Sebastián Sepúlveda: Hacer cine como «cultivar tu propio jardín»

    Sebastián Sepúlveda no para. En los últimos años no solo ha editado las películas El club (2105), Jackie (2016) y Ema (2109) de Pablo Larraín, sino que también ha tenido tiempo para Chicuarotes (2019) de Gael García Bernal. Cuando no está montando cine, está escribiendo o dirigiendo sus propias películas, como Las niñas Quispe (2013).

    Cuando empezamos a hablar estaba terminando el primer capítulo de la serie Lisey´s Story (2021), dirigido por Pablo Larraín, escrito por Stephen King y producido por JJ Abrams. 

    Es un gusto y un honor charlar con Sepúlveda (Concepción, Chile, 1972).

    CL: ¿Cómo te lleva la cuarentena? 

    SS: La cuarentena es un caos. Tengo dos niñas todo el tiempo encerradas; mi casa es una fábrica de comida y limpieza. Ninguno de los dos rubros son lo mío. Por eso cuesta más encontrar el tiempo para trabajar, porque tienes menos horas. Y tener montado afuera de la puerta un capítulo de la serie de Zombies no es bueno. Las pelis de zombies son buenas para verlas, no para vivir en una de ellas.

    ¿Cómo ves la salud del cine chileno actual?

    ¡Con COVID-19!  Engripada. Creo que es una etapa bastante dinámica para los chilenos que trabajan internacionalmente, pero va a ser durísima para los que producen en Chile, porque es un pequeño país con poco dinero. En Chile la gente solo va al cine a ver blockbusters; es muy escaso el cine indie, a nivel público. Claramente esto es una bomba nuclear en una aldea de gente que tiene hambre.

    Ahora, hay algo bueno en saber que uno tiene que sobrevivir; eso despierta… Saca a los cineastas del pensamiento virtuoso de que el espectador se debe someter a sus exigencias, y lo pone en un espacio de fragilidad donde humildemente cuenta una historia, y se vuelve más un acercamiento al relato de Sherezade en Las mil y una noches. Entonces hay que ser cuidadoso en contar bien una historia, elegirla sabiamente para no terminar con la cabeza cortada, o en otra profesión. Situaciones que, para quienes eligieron este trabajo tortuoso, son finalmente similares.

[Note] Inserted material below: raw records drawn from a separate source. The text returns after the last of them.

Tricarboxylic acid cycle in Leptospira johnsonii

Class: Carbohydrate metabolism. Proteins placed by automatic annotation (unreviewed entries).

Sub-pathway: (S)-malate from fumarate
Step 1 of 1: fumarate hydratase (EC 4.2.1.2). Genes: fumC (LPTSP1_28940, A0A2P2D5K0)
  (S)-malate = fumarate + H2O [RHEA:12460]

Sub-pathway: isocitrate from oxaloacetate
Step 1 of 2: citrate synthase (unknown stereospecificity) (EC 2.3.3.16); citrate (Si)-synthase (EC 2.3.3.1). Genes: gltA (LPTSP1_01120, A0A2P2CXL0), LPTSP1_20170 (A0A2P2D302), LPTSP1_28040 (A0A2P2D574)
  oxaloacetate + acetyl-CoA + H2O = citrate + CoA + H(+) [RHEA:16845]
Step 2 of 2: aconitate hydratase (EC 4.2.1.3). Genes: acnA (LPTSP1_34210, A0A2P2D6Y5)
  citrate = D-threo-isocitrate [RHEA:10336]

Sub-pathway: succinate from succinyl-CoA (ligase route)
Step 1 of 1: succinate--CoA ligase (ADP-forming) (EC 6.2.1.5); succinate--CoA ligase (GDP-forming) (EC 6.2.1.4). Genes: sucD (LPTSP1_00700, A0A2P2CXG2), sucC (LPTSP1_00710, A0A2P2CXG5)
  succinate + ATP + CoA = succinyl-CoA + ADP + phosphate [RHEA:17661]
  GTP + succinate + CoA = succinyl-CoA + GDP + phosphate [RHEA:22120]

Not placed at a step:
Other members. Genes: LPTSP1_28030 (A0A2P2D572)
Tricarboxylic acid cycle in Paramuricea clavata

Class: Carbohydrate metabolism. Proteins placed by automatic annotation (unreviewed entries).

Sub-pathway: isocitrate from oxaloacetate
Step 1 of 2: citrate synthase (unknown stereospecificity) (EC 2.3.3.16); citrate (Si)-synthase (EC 2.3.3.1). Genes: PACLA_8A053937 (A0A7D9IQE7)
  oxaloacetate + acetyl-CoA + H2O = citrate + CoA + H(+) [RHEA:16845]
Step 2 of 2: aconitate hydratase (EC 4.2.1.3). Genes: PACLA_8A005514 (A0A7D9LH29)
  citrate = D-threo-isocitrate [RHEA:10336]

Sub-pathway: succinate from succinyl-CoA (ligase route)
Step 1 of 1: succinate--CoA ligase (ADP-forming) (EC 6.2.1.5); succinate--CoA ligase (GDP-forming) (EC 6.2.1.4). Genes: PACLA_8A039410 (A0A6S7IPS0)
  succinate + ATP + CoA = succinyl-CoA + ADP + phosphate [RHEA:17661]
  GTP + succinate + CoA = succinyl-CoA + GDP + phosphate [RHEA:22120]
Step 1 of 1: succinate--CoA ligase (GDP-forming) (EC 6.2.1.4). Genes: PACLA_8A062256 (A0A7D9DK57)
  GTP + succinate + CoA = succinyl-CoA + GDP + phosphate [RHEA:22120]

Sub-pathway: fumarate from succinate (eukaryal route)
Step 1 of 1: succinate dehydrogenase (EC 1.3.5.1). Genes: PACLA_8A030872 (A0A7D9E1C6)
  a quinone + succinate = fumarate + a quinol [RHEA:40523]

Not placed at a step:
Other members. Genes: PACLA_8A030543 (A0A6S7G589), PACLA_8A026075 (A0A6S7J3B7), PACLA_8A004512 (A0A6S7J6V4), PACLA_8A048971 (A0A6S7LTC6)
Organism: Nocardia farcinica IFM 10152. Proteins placed by automatic annotation (unreviewed entries).

Sub-pathway: succinyl-CoA from 2-oxoglutarate (dehydrogenase route)
Step 1 of 1: dihydrolipoyllysine-residue succinyltransferase (EC 2.3.1.61); oxoglutarate dehydrogenase (succinyl-transferring) (EC 1.2.4.2); 2-hydroxy-3-oxoadipate synthase (EC 2.2.1.5); 2-oxoglutarate decarboxylase (EC 4.1.1.71). Genes: sucA (NFA_46950, Q5YQJ5)
  N(6)-[(R)-dihydrolipoyl]-L-lysyl-[protein] + succinyl-CoA = N(6)-[(R)-S(8)-succinyldihydrolipoyl]-L-lysyl-[protein] + CoA [RHEA:15213]
  N(6)-[(R)-lipoyl]-L-lysyl-[protein] + 2-oxoglutarate + H(+) = N(6)-[(R)-S(8)-succinyldihydrolipoyl]-L-lysyl-[protein] + CO2 [RHEA:12188]
  glyoxylate + 2-oxoglutarate + H(+) = 2-hydroxy-3-oxoadipate + CO2 [RHEA:14341]
  2-oxoglutarate + H(+) = succinate semialdehyde + CO2 [RHEA:10524]

Sub-pathway: succinate from succinyl-CoA (ligase route)
Step 1 of 1: succinate--CoA ligase (ADP-forming) (EC 6.2.1.5); succinate--CoA ligase (GDP-forming) (EC 6.2.1.4). Genes: sucD (NFA_49900, Q5YPP9)
  succinate + ATP + CoA = succinyl-CoA + ADP + phosphate [RHEA:17661]
  GTP + succinate + CoA = succinyl-CoA + GDP + phosphate [RHEA:22120]

Sub-pathway: fumarate from succinate (eukaryal route)
Step 1 of 1: succinate dehydrogenase (EC 1.3.5.1). Genes: sdhA (NFA_9470, Q5Z199)
  a quinone + succinate = fumarate + a quinol [RHEA:40523]

Sub-pathway: (S)-malate from fumarate
Step 1 of 1: fumarate hydratase (EC 4.2.1.2). Genes: fumC (NFA_48010, Q5YQ88)
  (S)-malate = fumarate + H2O [RHEA:12460]

Sub-pathway: oxaloacetate from (S)-malate (quinone route)
Step 1 of 1: malate dehydrogenase (quinone) (EC 1.1.5.4). Genes: mqo (NFA_40850, Q5YSA7)
  (S)-malate + a quinone = a quinol + oxaloacetate [RHEA:46012]

Sub-pathway: isocitrate from oxaloacetate
Step 1 of 2: citrate synthase (unknown stereospecificity) (EC 2.3.3.16); citrate (Si)-synthase (EC 2.3.3.1). Genes: gltA (NFA_6580, Q5Z238)
  oxaloacetate + acetyl-CoA + H2O = citrate + CoA + H(+) [RHEA:16845]
Step 2 of 2: aconitate hydratase (EC 4.2.1.3); 2-methylisocitrate dehydratase (EC 4.2.1.99). Genes: acn (NFA_34830, Q5YU10)
  citrate = D-threo-isocitrate [RHEA:10336]
  (2S,3R)-3-hydroxybutane-1,2,3-tricarboxylate = 2-methyl-cis-aconitate + H2O [RHEA:17941]

Not placed at a step:
Other members. Genes: NFA_6610 (Q5Z235)

Pathway: tricarboxylic acid cycle (carbohydrate metabolism) in Nocardia farcinica IFM 10152.
Tricarboxylic acid cycle in Nocardioides panaciterrulae

Class: Carbohydrate metabolism. Proteins placed by automatic annotation (unreviewed entries).

Sub-pathway: (S)-malate from fumarate
Step 1 of 1: fumarate hydratase (EC 4.2.1.2). Genes: fumC (BJZ21_003018, A0A7Y9E8M6)
  (S)-malate = fumarate + H2O [RHEA:12460]

Sub-pathway: oxaloacetate from (S)-malate (quinone route)
Step 1 of 1: malate dehydrogenase (quinone) (EC 1.1.5.4). Genes: mqo (BJZ21_001897, A0A7Y9JC19)
  (S)-malate + a quinone = a quinol + oxaloacetate [RHEA:46012]

Sub-pathway: isocitrate from oxaloacetate
Step 1 of 2: citrate synthase (unknown stereospecificity) (EC 2.3.3.16); citrate (Si)-synthase (EC 2.3.3.1). Genes: BJZ21_000828 (A0A7Y9E4D5)
  oxaloacetate + acetyl-CoA + H2O = citrate + CoA + H(+) [RHEA:16845]
Step 2 of 2: aconitate hydratase (EC 4.2.1.3). Genes: BJZ21_001712 (A0A7Y9E5I6)
  citrate = D-threo-isocitrate [RHEA:10336]

Sub-pathway: succinyl-CoA from 2-oxoglutarate (dehydrogenase route)
Step 1 of 1: dihydrolipoyllysine-residue succinyltransferase (EC 2.3.1.61); oxoglutarate dehydrogenase (succinyl-transferring) (EC 1.2.4.2). Genes: BJZ21_001307 (A0A7Y9E4T7)
  N(6)-[(R)-dihydrolipoyl]-L-lysyl-[protein] + succinyl-CoA = N(6)-[(R)-S(8)-succinyldihydrolipoyl]-L-lysyl-[protein] + CoA [RHEA:15213]
  N(6)-[(R)-lipoyl]-L-lysyl-[protein] + 2-oxoglutarate + H(+) = N(6)-[(R)-S(8)-succinyldihydrolipoyl]-L-lysyl-[protein] + CO2 [RHEA:12188]

Sub-pathway: succinate from succinyl-CoA (ligase route)
Step 1 of 1: succinate--CoA ligase (ADP-forming) (EC 6.2.1.5); succinate--CoA ligase (GDP-forming) (EC 6.2.1.4). Genes: sucC (BJZ21_000898, A0A7Y9E491), sucD (BJZ21_000899, A0A7Y9E4P7)
  succinate + ATP + CoA = succinyl-CoA + ADP + phosphate [RHEA:17661]
  GTP + succinate + CoA = succinyl-CoA + GDP + phosphate [RHEA:22120]

Not placed at a step:
Other members. Genes: BJZ21_003443 (A0A7Y9JBU5)
Tricarboxylic acid cycle in Stegodyphus mimosarum

Class: Carbohydrate metabolism. Proteins placed by automatic annotation (unreviewed entries).

Sub-pathway: isocitrate from oxaloacetate
Step 1 of 2: citrate synthase (unknown stereospecificity) (EC 2.3.3.16); citrate (Si)-synthase (EC 2.3.3.1). Genes: X975_26126 (A0A087TII8), X975_13356 (A0A087UQ09)
  oxaloacetate + acetyl-CoA + H2O = citrate + CoA + H(+) [RHEA:16845]
Step 2 of 2: aconitate hydratase (EC 4.2.1.3). Genes: X975_17088 (A0A087TTP5)
  citrate = D-threo-isocitrate [RHEA:10336]

Sub-pathway: succinate from succinyl-CoA (ligase route)
Step 1 of 1: succinate--CoA ligase (GDP-forming) (EC 6.2.1.4). Genes: X975_16924 (A0A087TQX6), X975_15883 (A0A087UJE6)
  GTP + succinate + CoA = succinyl-CoA + GDP + phosphate [RHEA:22120]

Sub-pathway: fumarate from succinate (eukaryal route)
Step 1 of 1: succinate dehydrogenase (EC 1.3.5.1). Genes: X975_16788 (A0A087TL40)
  a quinone + succinate = fumarate + a quinol [RHEA:40523]

Not placed at a step:
Other members. Genes: X975_22662 (A0A087U8E2), X975_03251 (A0A087UQY8)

    ¿Qué fue lo último que dirigiste?

    Lo último que dirigí es mi peli Las niñas Quispe (2013). ¡Hace mucho tiempo! Me fue bien: fui a Venecia, la trataron con cariño las revistas de crítica americanas. La presenté en las salas francesas, y fue bien recibida. Traté de hacer un par de largos más y no resultaron por distintos motivos. Entonces decidí escribir la historia que estoy comenzando a mover actualmente. Ha tomado mucho tiempo. Demasiado. Pero mientras tanto edité El club (2105), Jackie (2016), Ema (2109).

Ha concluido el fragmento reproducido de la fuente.